Sunday, December 15, 2019

House Ends Special Session with Hurried Appointments

By on December 28, 2016

SAN JUAN—During a session that lasted about six hours and was closed in a haphazard manner, the Puerto Rico House of Representatives began and concluded Tuesday its fifth special session of the current term, along the way approving two new people to the Independent Special Prosecutor’s Panel (PFEI by its Spanish initials) and six of the 18 legislative bills included in the call made by Gov. Alejandro García Padilla.

CapitolioIt was at 10:00 p.m. that the designations of former appeals judge Emmalind García and Justice undersecretary, Rafael Ortiz Carrión, were evaluated to join PFEI. Their appointments were presented during the session the same day, at about 4:00 p.m.

Although both had only the endorsement of 24 representatives, since 14 lawmakers abstained—among them Luis Vega Ramos, Manuel Natal and Luis Raúl Torres, from the Popular Democratic Party (PDP)—Rep. Charlie Hernandez, who at the time was the House speaker, gave the go-ahead to the appointments. Immediately afterwards, he ordered the special session to a close.

This took several representatives by surprise, leading many to question how the appointments were approved despite not having the requisite 26 votes to approve a legislative measure. This in turn prompted New Progressive Party (NPP) Rep. Lourdes Ramos to say that she would go to court to challenge the appointments.

However, Hernández, who is a PDP majority spokesperson in the House, told reporters that what he did complies with the law, since the rules of the legislative body do not establish a minimum of votes to approve the appointments, contrary to what happens with the approval of bills.

The legislator added that he does not see problems of legitimacy in the approval of the appointments, which will have to be considered by the Senate during their session on Wednesday.

 

Ten measures left on cutting-room floor

Six days before Governor-elect Ricardo Rosselló and a new Legislature get sworn in, the House left ten legislative bills on the cutting-room floor, among which was a bill to strengthen the poultry industry and register the mark Pollo Picú (Senate Bill 1721 ); the reduction of penalties for minimum possession of marijuana (S.B. 517); The designation of Spanish as the first official language of the government and English as the second (S.B. 1117) and two concurrent resolutions to allocate funds to Guayanilla and Villalba.

The House also didn’t take action on measures designed to create the Economic, Social and Cultural Revitalization of Santurce Act (S.B. 1713); amendments to the Permits Reform Act (S.B. 1716) and the changes to the new Wildlife Act (S.B. 1723), as well as the appointment of a new electoral subcontractor.
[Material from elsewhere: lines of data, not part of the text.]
Murein Biosynthesis in Shigella flexneri 2a str 301
Subsystem of EMBL GEMs Shigella flexneri 2a str 301, a genome-scale metabolic model of Shigella flexneri 2a str 301. It holds 12 reactions and 9 genes.
The model file names no subsystems; reactions are grouped by the subsystem or pathway that their identifiers have in BiGG, VMH, KEGG or MetaCyc.

1. Murein D,D-carboxypeptidase (murein5p3p) (periplasm), EC 3.4.16.4
   H2O + Two linked disacharide pentapeptide and tripeptide murein units (uncrosslinked, middle of chain) => D-Alanine + Two linked disacharide tetrapeptide and tripeptide murein units (uncrosslinked, middle of chain)  (periplasm)
   Genes: NP_706578.1 or NP_706715.1 or NP_708981.1

2. Murein L,D-carboxypeptidase (murein4p3p) (periplasm), EC 3.4.17.13
   H2O + Two linked disacharide tetrapeptide and tripeptide murein units (uncrosslinked, middle of chain) => D-Alanine + Two linked disacharide tripeptide murein units (uncrosslinked, middle of chain)  (periplasm)

3. Murein polymerizing transglycosylase
   2 Undecaprenyl-diphospho-N-acetylmuramoyl-(N-acetylglucosamine)-L-ala-D-glu-meso-2,6-diaminopimeloyl-D-ala-D-ala [cytosol] => 2 H+ [cytosol] + 2 Undecaprenyl diphosphate [cytosol] + Two linked disacharide pentapeptide murein units (uncrosslinked, middle of chain) [periplasm]
   Genes: NP_706097.2 or NP_708358.1 or NP_709168.4 or (NP_706097.2 and NP_706990.2) or (NP_706990.2 and NP_708358.1) or (NP_706990.2 and NP_709168.4)

4. Murein crosslinking transpeptidase 1A:(A2pm->D-ala) (periplasm)
   Two linked disacharide pentapeptide murein units (uncrosslinked, middle of chain) => D-Alanine + Two disacharide linked murein units, pentapeptide crosslinked tetrapeptide (A2pm->D-ala) (middle of chain)  (periplasm)
   Genes: NP_706039.1 or NP_706097.2 or NP_706575.1 or NP_709168.4

5. Murein D,D-carboxypeptidase (murein5px4p) (periplasm), EC 3.4.16.4
   H2O + Two disacharide linked murein units, pentapeptide crosslinked tetrapeptide (A2pm->D-ala) (middle of chain) => D-Alanine + Two disacharide linked murein units, tetrapeptide corsslinked tetrapeptide (A2pm->D-ala) (middle of chain)  (periplasm)
   Genes: NP_706578.1 or NP_706715.1 or NP_708981.1

6. Murein L,D-carboxypeptidase (murein5px4p) (periplasm), EC 3.4.17.13
   H2O + Two disacharide linked murein units, pentapeptide crosslinked tetrapeptide (A2pm->D-ala) (middle of chain) => D-Alanyl-D-alanine + Two disacharide linked murein units, tripeptide crosslinked tetrapeptide (A2pm->D-ala) (middle of chain)  (periplasm)

7. Murein crosslinking transpeptidase 1B:(A2pm->A2pm) (periplasm)
   Two linked disacharide pentapeptide murein units (uncrosslinked, middle of chain) => D-Alanyl-D-alanine + Two disacharide linked murein units, pentapeptide corsslinked tripeptide (A2pm->A2pm) (middle of chain)  (periplasm)
   Genes: NP_706097.2 or NP_709168.4

8. Murein D,D-carboxypeptidase (murein5p5p) (periplasm), EC 3.4.16.4
   H2O + Two linked disacharide pentapeptide murein units (uncrosslinked, middle of chain) => D-Alanine + Two linked disacharide pentapeptide and tetrapeptide murein units (uncrosslinked, middle of chain)  (periplasm)
   Genes: NP_706578.1 or NP_706715.1 or NP_708981.1

9. Murein D,D-carboxypeptidase (murein5p4p) (periplasm), EC 3.4.16.4
   H2O + Two linked disacharide pentapeptide and tetrapeptide murein units (uncrosslinked, middle of chain) => D-Alanine + Two linked disacharide tetrapeptide murein units (uncrosslinked, middle of chain)  (periplasm)
   Genes: NP_706578.1 or NP_706715.1 or NP_708981.1

10. Murein polymerizing transglycosylase 2 (three linked units)
   Undecaprenyl-diphospho-N-acetylmuramoyl-(N-acetylglucosamine)-L-ala-D-glu-meso-2,6-diaminopimeloyl-D-ala-D-ala [cytosol] + Two linked disacharide pentapeptide murein units (uncrosslinked, middle of chain) [periplasm] => H+ [cytosol] + Undecaprenyl diphosphate [cytosol] + Three linked disacharide pentapeptide murein units (uncrosslinked, middle of chain) [periplasm]
   Genes: NP_706097.2 or NP_708358.1 or NP_709168.4 or (NP_706097.2 and NP_706990.2) or (NP_706990.2 and NP_708358.1) or (NP_706990.2 and NP_709168.4)

11. Murein crosslinking transpeptidase 1A:(A2pm->D-ala) (periplasm)
   Three linked disacharide pentapeptide murein units (uncrosslinked, middle of chain) => 2 D-Alanine + Three disacharide linked murein units (pentapeptide crosslinked tetrapeptide (A2pm->D-ala) tetrapeptide corsslinked tetrapeptide (A2pm->D-ala)) (middle of chain)  (periplasm)
   Genes: NP_706039.1 or NP_706097.2 or NP_706575.1 or NP_709168.4

12. Murein D,D-carboxypeptidase (murein5px4px4p) (periplasm), EC 3.4.16.4
   H2O + Three disacharide linked murein units (pentapeptide crosslinked tetrapeptide (A2pm->D-ala) tetrapeptide corsslinked tetrapeptide (A2pm->D-ala)) (middle of chain) => D-Alanine + Three disacharide linked murein units (tetrapeptide crosslinked tetrapeptide (A2pm->D-ala) & tetrapeptide corsslinked tetrapeptide (A2pm->D-ala)) (middle of chain)  (periplasm)
   Genes: NP_706578.1 or NP_706715.1 or NP_708981.1
One subsystem of AGORA2 Bacillus thuringiensis serovar monterrey BGSC 4AJ1, a genome-scale metabolic model of Bacillus thuringiensis serovar monterrey BGSC 4AJ1, version 2.01: 15 reactions and 7 genes.

- L-alanine + H+ + Pimeloyl-CoA <=> 8-Amino-7-oxononanoate + CO2 + CoA in the cytosol. 8-amino-7-oxononanoate synthase (EC 2.3.1.47), no gene assigned.
- 8-Amino-7-oxononanoate + S-Adenosyl-L-methionine <=> S-Adenosyl-4-methylthio-2-oxobutanoate + 7,8-Diaminononanoate in the cytosol. adenosylmethionine-8-amino-7-oxononanoate transaminase (EC 2.6.1.62), encoded by 527022.3.261.peg or 527022.3.4181.peg.
- ATP + CO2 + 7,8-Diaminononanoate => ADP + Dethiobiotin + 3 H+ + phosphate in the cytosol. dethiobiotin synthase (EC 6.3.3.3), encoded by 527022.3.260.peg.
- S-Adenosyl-L-methionine + Dethiobiotin + Sulfur => Biotin + 5-Deoxyadenosine + H+ + L-methionine in the cytosol. Biotin synthase (EC 2.8.1.6), encoded by 527022.3.256.peg.
- Holocarboxylase (biotin covalent bound to Lys residue of apoC) + ATP + Bicarbonate => ADP + Carboxybiotin-carboxyl-carrier protein + H+ + phosphate in the cytosol. biotin-carboxyl-carrier-protein:carbon-dioxide ligase (ADP-forming), encoded by BTHUR0007_RS20560 and unknown genes and BTHUR0007_RS20565.
- S-Adenosyl-L-methionine + Malonyl-CoA => S-Adenosyl-L-homocysteine + Malonyl-CoA methyl ester in the cytosol. Malonyl-CoA methyltransferase BioC (EC 2.1.1.197), no gene assigned.
- H+ + Malonyl-[acyl-carrier protein] + Malonyl-CoA methyl ester => 3-ketoglutaryl-ACP methyl ester + CO2 + CoA in the cytosol. Malonyl-CoA condensation catalyzed by FabH, no gene assigned.
- 3-ketoglutaryl-ACP methyl ester + H+ + NADPH => 3-hydroxyglutaryl-ACP methyl ester + NADP+ in the cytosol. 3-ketoacyl-ACP-reductase (FabG), no gene assigned.
- 3-hydroxyglutaryl-ACP methyl ester => Enoylglutaryl-ACP methyl ester + H2O in the cytosol. 3-hydroxyacyl-ACP-dehydratase (FabZ), no gene assigned.
- Enoylglutaryl-ACP methyl ester + H+ + NADPH => Glutaryl-ACP methyl ester + NADP+ in the cytosol. Enoyl-ACP-reductase (FabI), no gene assigned.
- Glutaryl-ACP methyl ester + H+ + Malonyl-[acyl-carrier protein] => 3-ketopimeloyl-ACP methyl ester + acyl carrier protein + CO2 in the cytosol. Glutaryl-ACP condensation catalyzed by FabB or FabF, no gene assigned.
- 3-ketopimeloyl-ACP methyl ester + H+ + NADPH => 3-hydroxypimeloyl-ACP methyl ester + NADP+ in the cytosol. 3-ketoacyl-ACP-reductase (FabG), no gene assigned.
- 3-hydroxypimeloyl-ACP methyl ester => Enoylpimeloyl-ACP methyl ester + H2O in the cytosol. 3-hydroxyacyl-ACP-dehydratase (FabZ), no gene assigned.
- Enoylpimeloyl-ACP methyl ester + H+ + NADPH => NADP+ + Pimeloyl-ACP methyl ester in the cytosol. Enoyl-ACP-reductase (FabI), no gene assigned.
- H2O + Pimeloyl-ACP methyl ester => H+ + methanol + Pimeloyl-ACP in the cytosol. Cleavage of ester from pimeloyl-ACP methyl ester (BioH) (EC 3.1.1.85), encoded by 527022.3.258_4.peg.

Genes: 527022.3.261.peg, 527022.3.4181.peg, BTHUR0007_RS20560, BTHUR0007_RS20565, 527022.3.256.peg, 527022.3.260.peg, 527022.3.258_4.peg

Subsystem: Biotin metabolism
[Adenine ribonucleotide degradation, AMP => Urate (module M00958, partly present)]
1) AMP => IMP. Reaction R00181. No gene of this genome is placed on this step.
2) IMP => Inosine. IMP + H2O <=> Inosine + Orthophosphate (R01126, EC 3.1.3.5). Catalysed by 5'/3'-nucleotidase: CEP68_15895; 5'-nucleotidase / UDP-sugar diphosphatase: CEP68_12770.
3) From the substrate of step 1: AMP => Adenosine. AMP + H2O <=> Adenosine + Orthophosphate (R00183, EC 3.1.3.5). Catalysed by 5'/3'-nucleotidase: CEP68_15895; 5'-nucleotidase / UDP-sugar diphosphatase: CEP68_12770.
4) Adenosine => Inosine. Adenosine + H2O <=> Inosine + Ammonia (R01560, EC 3.5.4.4). Catalysed by purine-nucleoside/S-methyl-5'-thioadenosine phosphorylase / adenosine deaminase: pgeF (CEP68_03415).
5) Inosine <=> Hypoxanthine. Inosine + Orthophosphate <=> Hypoxanthine + alpha-D-Ribose 1-phosphate (R01863, EC 2.4.2.1). Catalysed by purine-nucleoside/S-methyl-5'-thioadenosine phosphorylase / adenosine deaminase: pgeF.
6) Hypoxanthine => Xanthine. Reaction R01768 or R01769. No gene of this genome is placed on this step.
7) Xanthine => Urate. Reaction R02103 or R02107. No gene of this genome is placed on this step.

[Guanine ribonucleotide degradation, GMP => Urate (module M00959, partly present)]
1) GMP => Guanosine. GMP + H2O <=> Guanosine + Orthophosphate (R01227, EC 3.1.3.5). Catalysed by 5'/3'-nucleotidase: CEP68_15895; 5'-nucleotidase / UDP-sugar diphosphatase: CEP68_12770.
2) Guanosine <=> Guanine. Guanosine + Orthophosphate <=> Guanine + alpha-D-Ribose 1-phosphate (R02147, EC 2.4.2.1). Catalysed by purine-nucleoside/S-methyl-5'-thioadenosine phosphorylase / adenosine deaminase: pgeF.
3) Guanine => Xanthine. Reaction R01676. No gene of this genome is placed on this step.
4) Xanthine => Urate. Reaction R02103 or R02107. No gene of this genome is placed on this step.
glycolateaerobicNH4 (SBRG/MetPath): Transport, Outer Membrane Porin (part 1 of 2)
Organism: Escherichia coli str. K-12 substr. MG1655
270 reactions and 7 genes.

- (R)-Propane-1,2-diol [extracellular space] ⇌ (R)-Propane-1,2-diol [periplasm]. (R)-Propane-1,2-diol transport via diffusion (extracellular to periplasm), encoded by phoE [b0241] or ompF [b0929] or ompN [b1377] or ompC [b2215].
- (S)-Propane-1,2-diol [extracellular space] ⇌ (S)-Propane-1,2-diol [periplasm]. (S)-Propane-1,2-diol transport via diffusion (extracellular to periplasm), encoded by phoE [b0241] or ompF [b0929] or ompN [b1377] or ompC [b2215].
- 2',3'-Cyclic AMP [extracellular space] ⇌ 2',3'-Cyclic AMP [periplasm]. 23cAMP transport via diffusion (extracellular to periplasm), encoded by phoE [b0241] or ompF [b0929] or ompN [b1377] or ompC [b2215].
- 2',3'-Cyclic CMP [extracellular space] ⇌ 2',3'-Cyclic CMP [periplasm]. 23cCMP transport via diffusion (extracellular to periplasm), encoded by phoE [b0241] or ompF [b0929] or ompN [b1377] or ompC [b2215].
- 2',3'-Cyclic GMP [extracellular space] ⇌ 2',3'-Cyclic GMP [periplasm]. 23cGMP transport via diffusion (extracellular to periplasm), encoded by phoE [b0241] or ompF [b0929] or ompN [b1377] or ompC [b2215].
- 2',3'-Cyclic UMP [extracellular space] ⇌ 2',3'-Cyclic UMP [periplasm]. 23cUMP transport via diffusion (extracellular to periplasm), encoded by phoE [b0241] or ompF [b0929] or ompN [b1377] or ompC [b2215].
- 2,3-diaminopropionate [extracellular space] ⇌ 2,3-diaminopropionate [periplasm]. 2,3-diaminopropionate transport via diffusion, encoded by phoE [b0241] or ompF [b0929] or ompN [b1377] or ompC [b2215].
- Meso-2,6-Diaminoheptanedioate [extracellular space] ⇌ Meso-2,6-Diaminoheptanedioate [periplasm]. Meso-2,6-Diaminoheptanedioate transport via diffusion (extracellular to periplasm), encoded by phoE [b0241] or ompF [b0929] or ompN [b1377] or ompC [b2215].
- 3,4-Dihydroxyphenylacetaldehyde [extracellular space] ⇌ 3,4-Dihydroxyphenylacetaldehyde [periplasm]. Dihydroxyphenylacetaldehyde transport via diffusion (extracellular to periplasm), encoded by phoE [b0241] or ompF [b0929] or ompN [b1377] or ompC [b2215].
- 3'-AMP [extracellular space] ⇌ 3'-AMP [periplasm]. 3AMP transport via diffusion (extracellular to periplasm), encoded by phoE [b0241] or ompF [b0929] or ompN [b1377] or ompC [b2215].
- 3'-cmp [extracellular space] ⇌ 3'-cmp [periplasm]. 3CMP transport via diffusion (extracellular to periplasm), encoded by phoE [b0241] or ompF [b0929] or ompN [b1377] or ompC [b2215].
- 3'-GMP [extracellular space] ⇌ 3'-GMP [periplasm]. 3GMP transport via diffusion (extracellular to periplasm), encoded by ompF [b0929] or ompN [b1377] or ompC [b2215] or phoE [b0241].
- 3-Hydroxypropanoate [extracellular space] ⇌ 3-Hydroxypropanoate [periplasm]. 3-hydroxypropionate transport via diffusion (extracellular to periplasm), encoded by ompN [b1377] or ompF [b0929] or ompC [b2215] or phoE [b0241].
- L-alanine-D-glutamate-meso-2,6-diaminoheptanedioate [extracellular space] ⇌ L-alanine-D-glutamate-meso-2,6-diaminoheptanedioate [periplasm]. LalaDgluMdap (tripeptide) transport via diffusion (extracellular to periplasm), encoded by phoE [b0241] or ompF [b0929] or ompN [b1377] or ompC [b2215].
- 3'-UMP [extracellular space] ⇌ 3'-UMP [periplasm]. 3UMP transport via diffusion (extracellular to periplasm), encoded by phoE [b0241] or ompF [b0929] or ompN [b1377] or ompC [b2215].
- 4-Hydroxyphenylacetaldehyde [extracellular space] ⇌ 4-Hydroxyphenylacetaldehyde [periplasm]. 4-hydroxyphenylacetaldehyde transport via diffusion (extracellular to periplasm), encoded by phoE [b0241] or ompF [b0929] or ompN [b1377] or ompC [b2215].
- L-alanine-D-glutamate-meso-2,6-diaminoheptanedioate-D-alanine [extracellular space] ⇌ L-alanine-D-glutamate-meso-2,6-diaminoheptanedioate-D-alanine [periplasm]. LalaDgluMdapDala (pentapeptide) transport via diffusion (extracellular to periplasm), encoded by phoE [b0241] or ompF [b0929] or ompN [b1377] or ompC [b2215].
- 5-Dehydro-D-gluconate [extracellular space] ⇌ 5-Dehydro-D-gluconate [periplasm]. 5-Dehydro-D-gluconate transport via diffusion (extracellular to periplasm), encoded by phoE [b0241] or ompF [b0929] or ompC [b2215] or ompN [b1377].
- 5-Methylthio-D-ribose [extracellular space] ⇌ 5-Methylthio-D-ribose [periplasm]. 5-Methylthio-D-ribose transport via proton diffusion (extracellular to periplasm), encoded by ompN [b1377] or ompF [b0929] or ompC [b2215] or phoE [b0241].
- 4-Aminobutanoate [extracellular space] ⇌ 4-Aminobutanoate [periplasm]. 4-aminobutyrate transport via diffusion (extracellular to periplasm), encoded by phoE [b0241] or ompF [b0929] or ompN [b1377] or ompC [b2215].
- Acetoacetate [extracellular space] ⇌ Acetoacetate [periplasm]. Acetoacetate transport via diffusion (extracellular to periplasm), encoded by phoE [b0241] or ompF [b0929] or ompN [b1377] or ompC [b2215].
- Acetaldehyde [extracellular space] ⇌ Acetaldehyde [periplasm]. Acetaldehyde transport via diffusion (extracellular to periplasm), encoded by phoE [b0241] or ompF [b0929] or ompN [b1377] or ompC [b2215].
- N-Acetyl-D-galactosamine 1-phosphate [extracellular space] ⇌ N-Acetyl-D-galactosamine 1-phosphate [periplasm]. N-acetyl-D-galactosamine 1-phosphate transport via diffusion (extracellular to periplasm), encoded by phoE [b0241] or ompF [b0929] or ompN [b1377] or ompC [b2215].
- N-Acetyl-D-galactosamine [extracellular space] ⇌ N-Acetyl-D-galactosamine [periplasm]. N-acetyl-D-galactosamine transport via diffusion (extracellular to periplasm), encoded by phoE [b0241] or ompF [b0929] or ompN [b1377] or ompC [b2215].
- N-Acetyl-D-glucosamine 1-phosphate [extracellular space] ⇌ N-Acetyl-D-glucosamine 1-phosphate [periplasm]. N-acetyl-D-glucosamine 1-phosphate transport via diffusion (extracellular to periplasm), encoded by phoE [b0241] or ompF [b0929] or ompN [b1377] or ompC [b2215].
- N-Acetyl-D-glucosamine [extracellular space] ⇌ N-Acetyl-D-glucosamine [periplasm]. N-Acetyl-D-glucosamine transport via diffusion (extracellular to periplasm), encoded by phoE [b0241] or ompF [b0929] or ompN [b1377] or ompC [b2215].
- N-Acetyl-D-mannosamine [extracellular space] ⇌ N-Acetyl-D-mannosamine [periplasm]. N-acetyl-D-mannosamine transport via diffusion (extracellular to periplasm), encoded by phoE [b0241] or ompF [b0929] or ompN [b1377] or ompC [b2215].
- N-Acetylmuramate [extracellular space] → N-Acetylmuramate [periplasm]. N-acetylmuramate transport via diffusion (extracellular to periplasm), encoded by phoE [b0241] or ompF [b0929] or ompN [b1377] or ompC [b2215].
- O-Acetyl-L-serine [extracellular space] ⇌ O-Acetyl-L-serine [periplasm]. O-Acetyl-L-serine transport via diffusion (extracellular to periplasm), encoded by ompN [b1377] or ompC [b2215] or phoE [b0241] or ompF [b0929].
- Acetate [extracellular space] ⇌ Acetate [periplasm]. Acetate transport via diffusion (extracellular to periplasm), encoded by phoE [b0241] or ompF [b0929] or ompN [b1377] or ompC [b2215].
- Adenine [extracellular space] ⇌ Adenine [periplasm]. Adenine transport via diffusion (extracellular to periplasm), encoded by phoE [b0241] or ompF [b0929] or ompN [b1377] or ompC [b2215].
- Agmatine [extracellular space] ⇌ Agmatine [periplasm]. Agmatine transport via diffusion (extracellular to periplasm), encoded by phoE [b0241] or ompF [b0929] or ompN [b1377] or ompC [b2215].
- 2-Oxoglutarate [extracellular space] ⇌ 2-Oxoglutarate [periplasm]. Alpha-ketoglutarate transport via diffusion (extracellular to periplasm), encoded by phoE [b0241] or ompF [b0929] or ompN [b1377] or ompC [b2215].
Glycerol and Glycerol-3-phosphate Uptake and Utilization in Agrobacterium fabrum str. C58
Subsystem of Agrobacterium_tumefaciens_str._C58_SEED_model (yw595/SEED), a genome-scale metabolic model of Agrobacterium fabrum str. C58. It holds 6 reactions and 11 genes.

1. ATP:glycerol 3-phosphotransferase (rxn00615), EC 2.7.1.30
   ATP + Glycerol ⇌ ADP + Glycerol-3-phosphate  (cytosol)
   Genes: (peg.262) or (peg.3206)

2. sn-Glycero-3-phosphoethanolamine glycerophosphohydrolase (rxn01073), EC 3.1.4.46
   H2O + Glycerophosphoethanolamine ⇌ Glycerol-3-phosphate + Aminoethanol  (cytosol)
   Genes: (peg.1712) or (peg.3746) or (peg.4393) or (peg.4901) or (peg.5349)

3. sn-Glycerol-3-phosphate:NAD+ 2-oxidoreductase (rxn00611), EC 1.1.1.8
   NAD + Glycerol-3-phosphate ⇌ NADH + H+ + Glycerone-phosphate  (cytosol)
   Genes: peg.1880

4. sn-Glycerol-3-phosphate:(acceptor) 2-oxidoreductase (rxn00616), EC 1.1.99.5
   FAD + Glycerol-3-phosphate ⇌ Glycerone-phosphate + FADH2  (cytosol)
   Genes: (peg.3193) or (peg.3213) or (peg.4085)

5. sn-Glycerol-3-phosphate:NADP+ 2-oxidoreductase (rxn00612), EC 1.1.1.94
   NADP + Glycerol-3-phosphate ⇌ NADPH + H+ + Glycerone-phosphate  (cytosol)
   Genes: peg.1880

6. sn-Glycero-3-phosphocholine glycerophosphohydrolase (rxn00758), EC 3.1.4.46
   H2O + Glycerophosphocholine ⇌ Glycerol-3-phosphate + Choline  (cytosol)
   Genes: (peg.1712) or (peg.3746) or (peg.4393) or (peg.4901) or (peg.5349)

Genes: peg.262, peg.3206, peg.1712, peg.3746, peg.4393, peg.4901, peg.5349, peg.1880, peg.3193, peg.3213, peg.4085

On the other hand, among the six measures approved was House Bill 1557 to prohibit service charges on purchase receipts if the services are non-existent or not capable of being corroborated.

This measure, like House Bills 3024 and 3025, was endorsed by the NPP minority, which voted in block against the other five bills considered in the partial final vote held around 8:00 p.m.

H.B. 3024 and 3025 amended the Internal Revenue Code to exempt non-profit entities seeking the welfare of municipalities from payment of taxes and to establish that items purchased in military stores of the National Guard are exempt from taxes respectively.

Likewise, the Senate approved the H.B. 2745 and 2995 to facilitate the renewal of driving licenses online—an issue that had been resolved thanks to an interagency agreement—and to create a childhood reading program.

Likewise, Senate Bill 1663 was approved to adopt the Law on Administrative Law Reform and to amend the Uniform Administrative Procedure Act (Act 170 of 1988).

However, Senate Bills 1598 and 1670 could not be approved because, out of the 27 representatives of the PPD present, Luis Raúl Torres abstained, Lydia Méndez Silva voted against both and José “Conny” Varela opposed the second. Rep. Jose Báez is the only PPD representative absent in the special session, which has been marked by absenteeism.

S.B. 1598 bill sought to amend Act 22 of 2016, which reforms the energy and water subsidies, in order to establish a limit to consumption for those who benefit from these subsidies and request an inventory of accountants in public residences, among other matters. Meanwhile, S.B. 1670 sought to clarify the special rules that apply in the case of entry of air or sea transportation.

After opening the special session at 4:30 p.m.—three and a half hours later than that scheduled—and with 33 lawmakers present, the House began the special session with the reading of the resignation letter from PDP Sen. Efraín de Jesús, from District 19 (Mayagüez and Aguadilla).

De Jesús, who replaced Sen. Mari Tere González and was not elected in the last elections, resigned his effective position on December 28 although his legislative work concluded on December 30 because he will begin work as a superior judge.